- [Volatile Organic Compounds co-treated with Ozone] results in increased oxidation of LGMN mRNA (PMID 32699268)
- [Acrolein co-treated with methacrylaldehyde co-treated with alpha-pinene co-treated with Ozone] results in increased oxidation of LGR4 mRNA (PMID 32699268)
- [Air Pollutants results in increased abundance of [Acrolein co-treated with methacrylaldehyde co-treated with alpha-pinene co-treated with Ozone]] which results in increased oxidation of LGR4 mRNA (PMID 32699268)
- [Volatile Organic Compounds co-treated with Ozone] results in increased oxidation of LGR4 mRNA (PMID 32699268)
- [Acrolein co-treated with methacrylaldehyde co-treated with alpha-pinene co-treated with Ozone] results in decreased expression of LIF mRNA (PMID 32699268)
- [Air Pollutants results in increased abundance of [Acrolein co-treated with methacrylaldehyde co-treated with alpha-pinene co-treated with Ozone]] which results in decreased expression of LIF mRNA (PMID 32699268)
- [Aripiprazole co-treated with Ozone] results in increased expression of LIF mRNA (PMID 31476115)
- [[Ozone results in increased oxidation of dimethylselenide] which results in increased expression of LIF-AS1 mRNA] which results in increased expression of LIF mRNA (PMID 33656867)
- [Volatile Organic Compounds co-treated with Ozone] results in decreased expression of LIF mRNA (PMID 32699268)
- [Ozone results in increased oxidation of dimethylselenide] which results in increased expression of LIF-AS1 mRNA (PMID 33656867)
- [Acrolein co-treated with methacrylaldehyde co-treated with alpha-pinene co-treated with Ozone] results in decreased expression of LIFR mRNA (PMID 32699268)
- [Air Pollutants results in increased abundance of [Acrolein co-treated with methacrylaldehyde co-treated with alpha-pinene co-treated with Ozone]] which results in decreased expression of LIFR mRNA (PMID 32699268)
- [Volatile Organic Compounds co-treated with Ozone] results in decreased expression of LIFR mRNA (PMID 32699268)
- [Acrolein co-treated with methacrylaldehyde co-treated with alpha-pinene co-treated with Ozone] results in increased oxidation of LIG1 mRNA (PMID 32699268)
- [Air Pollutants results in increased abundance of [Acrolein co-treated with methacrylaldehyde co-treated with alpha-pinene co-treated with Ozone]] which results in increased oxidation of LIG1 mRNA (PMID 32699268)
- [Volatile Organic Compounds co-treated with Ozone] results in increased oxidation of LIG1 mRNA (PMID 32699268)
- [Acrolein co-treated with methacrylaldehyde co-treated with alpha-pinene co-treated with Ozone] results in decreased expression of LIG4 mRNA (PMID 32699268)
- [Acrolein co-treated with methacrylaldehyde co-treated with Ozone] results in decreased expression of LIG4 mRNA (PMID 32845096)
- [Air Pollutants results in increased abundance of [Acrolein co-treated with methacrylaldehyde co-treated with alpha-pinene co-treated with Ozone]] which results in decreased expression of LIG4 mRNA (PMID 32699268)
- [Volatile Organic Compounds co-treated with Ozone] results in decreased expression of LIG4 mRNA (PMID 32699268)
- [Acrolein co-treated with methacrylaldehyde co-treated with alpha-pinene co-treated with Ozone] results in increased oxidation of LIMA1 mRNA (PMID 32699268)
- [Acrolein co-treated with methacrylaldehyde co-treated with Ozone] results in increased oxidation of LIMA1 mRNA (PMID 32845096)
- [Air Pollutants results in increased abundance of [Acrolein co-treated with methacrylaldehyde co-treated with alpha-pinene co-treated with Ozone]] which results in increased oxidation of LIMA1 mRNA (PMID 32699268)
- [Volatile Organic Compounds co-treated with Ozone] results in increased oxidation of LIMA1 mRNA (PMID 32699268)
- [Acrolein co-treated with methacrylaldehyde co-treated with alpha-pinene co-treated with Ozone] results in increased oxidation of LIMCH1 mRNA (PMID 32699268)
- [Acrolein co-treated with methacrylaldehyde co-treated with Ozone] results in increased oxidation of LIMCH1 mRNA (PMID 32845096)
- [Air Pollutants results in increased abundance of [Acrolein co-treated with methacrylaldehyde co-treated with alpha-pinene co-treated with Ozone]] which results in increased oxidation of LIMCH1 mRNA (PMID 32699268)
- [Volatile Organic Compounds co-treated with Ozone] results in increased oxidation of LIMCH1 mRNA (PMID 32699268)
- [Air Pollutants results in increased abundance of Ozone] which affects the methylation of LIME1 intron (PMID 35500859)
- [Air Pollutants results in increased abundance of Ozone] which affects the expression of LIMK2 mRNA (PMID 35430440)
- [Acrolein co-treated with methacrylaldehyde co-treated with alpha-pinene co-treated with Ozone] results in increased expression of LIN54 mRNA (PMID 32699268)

What the task asks
Show all lines of the material in which the word "dimethylselenide" can be found.

Written response
- [[Ozone results in increased oxidation of dimethylselenide] which results in increased expression of LIF-AS1 mRNA] which results in increased expression of LIF mRNA (PMID 33656867)
- [Ozone results in increased oxidation of dimethylselenide] which results in increased expression of LIF-AS1 mRNA (PMID 33656867)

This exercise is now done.